Varnum served as Regimental Quartermaster from November 1876 through October 1879. In 1877, he participated in the Nez Perce War, fighting at the Battle of Canyon Creek, as well as the Battle of Bear Paw from September 30,-October 4, 1877. He continued to serve on the frontier in various forts and married Mary Alice Moore (1865-1935). They had three children, one of whom died two weeks after being born in 1889.

In 1890, Captain Varnum commanded Company B of the 7th Cavalry at the Wounded Knee Massacre on December 29, against the aging Sioux Chief Big Foot and some 350 of his followers. The following day, during the Drexel Mission Fight at White Clay Creek, his heroics helped ensure a safe withdrawal for his troops. For his action, he received the Army Medal of Honor for Most Distinguished Gallantry on September 22, 1897.

Varnum was promoted to major on February 1, 1901, then transferred to the 4th Cavalry and promoted to lieutenant colonel in April 1905. He sailed under orders for the Philippines from San Francisco in September 1905. Varnum received a Silver Star Citation for gallantry in action. He was retired from the Regular Army for disability on October 31, 1907, continued serving with Idaho militia troops for another year. After leaving active service, Varnum was a professor of military science at the University of Maine, and from 1912, he served as a recruiting officer in the reserves. He was recalled to active duty and promoted to colonel during World War I as finance and disbursing officer at Fort Mason, California. He retired again on April 8, 1919.

He was a hereditary companion of the Military Order of the Loyal Legion of the United States.

When he died in 1936 at Letterman Hospital in the Presidio of San Francisco at the age of 86, Varnum was the last surviving officer of those who had participated in the Battle of the Little Bighorn, although not the last surviving combatant. He was buried in the San Francisco National Cemetery.

On July 24, 2024, U.S. Secretary of Defense Lloyd Austin announced a review of twenty Medals of Honor awarded for the Wounded Knee Massacre, including Captain Varnum's, although Varnum's award was, unlike the other nineteen soldiers listed for review, for actions at the Drexel Mission Fight on White Clay Creek the day after Wounded Knee.

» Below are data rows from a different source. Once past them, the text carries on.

Lipid Metabolism in an organism or community that the file does not name
Subsystem of SRR9220528.asm1 (Gibbons-Lab/2021_microbiome_course_data), a genome-scale metabolic model of an organism or community that the file does not name. It holds 11 reactions and 7 genes.
The model file names no subsystems; reactions are grouped by the subsystem or pathway that their identifiers have in BiGG, VMH, KEGG or MetaCyc.

1. 3-Methyl-2-oxopentanoate:lipoamide oxidoreductase(decarboxylating and acceptor-2-methylpropanoylating), EC 1.2.4.4
   (S)-3-Methyl-2-oxopentanoate + H+ + Lipoamide → S-(2-Methylbutanoyl)-dihydrolipoamide + CO2  (cytosol)
   Genes: k141_57_47 and k141_57_48

2. S-2-methylbutanoyl-CoA enzyme N6-dihydrolipoyllysine
   S-(2-Methylbutanoyl)-dihydrolipoamide + CoA ⇌ 2-Methylbutanoyl-CoA + Dihydrolipoamide  (cytosol)

3. 2-methylpropanoyl-CoA enzyme N6-dihydrolipoyllysine
   Dihydrolipoamide + Isobutyryl-CoA ⇌ S-(2-Methylpropanoyl)-dihydrolipoamide + CoA + H+  (cytosol)

4. BKDA2
   3-Methyl-2-oxobutanoate + Lipoamide → S-(2-Methylpropanoyl)-dihydrolipoamide + CO2  (cytosol)
   Genes: k141_57_47 and k141_57_48

5. Glycerate kinase
   ATP + (R)-Glycerate → 3-Phospho-D-glycerate + ADP + H+  (cytosol)
   Genes: k141_11_290

6. Glycerophosphodiester phosphodiesterase (Glycerophosphocholine)
   Sn-Glycero-3-phosphocholine + H2O → Choline + Glycerol 3-phosphate + H+  (extracellular space)
   Genes: k141_0_102 or k141_3_5

7. Glycerophosphodiester phosphodiesterase (Glycerophosphoethanolamine)
   Glycerophosphoglycerol + H2O → Glycerol 3-phosphate + Glycerol + H+  (extracellular space)
   Genes: k141_0_102 or k141_3_5

8. Glycerophosphodiester phosphodiesterase (Glycerophosphoserine)
   Glycerophosphoserine + H2O → Glycerol 3-phosphate + H+ + L-Serine  (extracellular space)
   Genes: k141_0_102 or k141_3_5

9. Glycerophosphodiester phosphodiesterase (Glycerophosphoglycerol)
   Glycerophosphoglycerol [extracellular space] + H2O [cytosol] → Glycerol 3-phosphate [cytosol] + Glycerol [cytosol] + H+ [cytosol]
   Genes: k141_0_102 or k141_3_5

10. Glycerol kinase (reversible)
   ATP + Glycerol → ADP + Glycerol 3-phosphate + H+  (cytosol)
   Genes: k141_17_82

11. NAD diphosphatase, peroxisomal
   H2O + NAD+ ⇌ AMP + NMN + 2 H+  (cytosol)
   Genes: k141_11_29

Genes: k141_57_47, k141_57_48, k141_11_290, k141_17_82, k141_0_102, k141_3_5, k141_11_29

==Medal of Honor citation==
Rank and organization: Captain, Company B, 7th U.S. Cavalry. Place and date: At White Clay Creek, S. Dak., December 30, 1890. Entered service at: Pensacola, Fla. Birth: Troy, N.Y. Date of issue: September 22, 1897.

Citation:

While executing an order to withdraw, seeing that a continuance of the movement would expose another troop of his regiment to being cut off and surrounded, he disregarded orders to retire, placed himself in front of his men, led a charge upon the advancing Indians, regained a commanding position that had just been vacated, and thus insured a safe withdrawal of both detachments without further loss.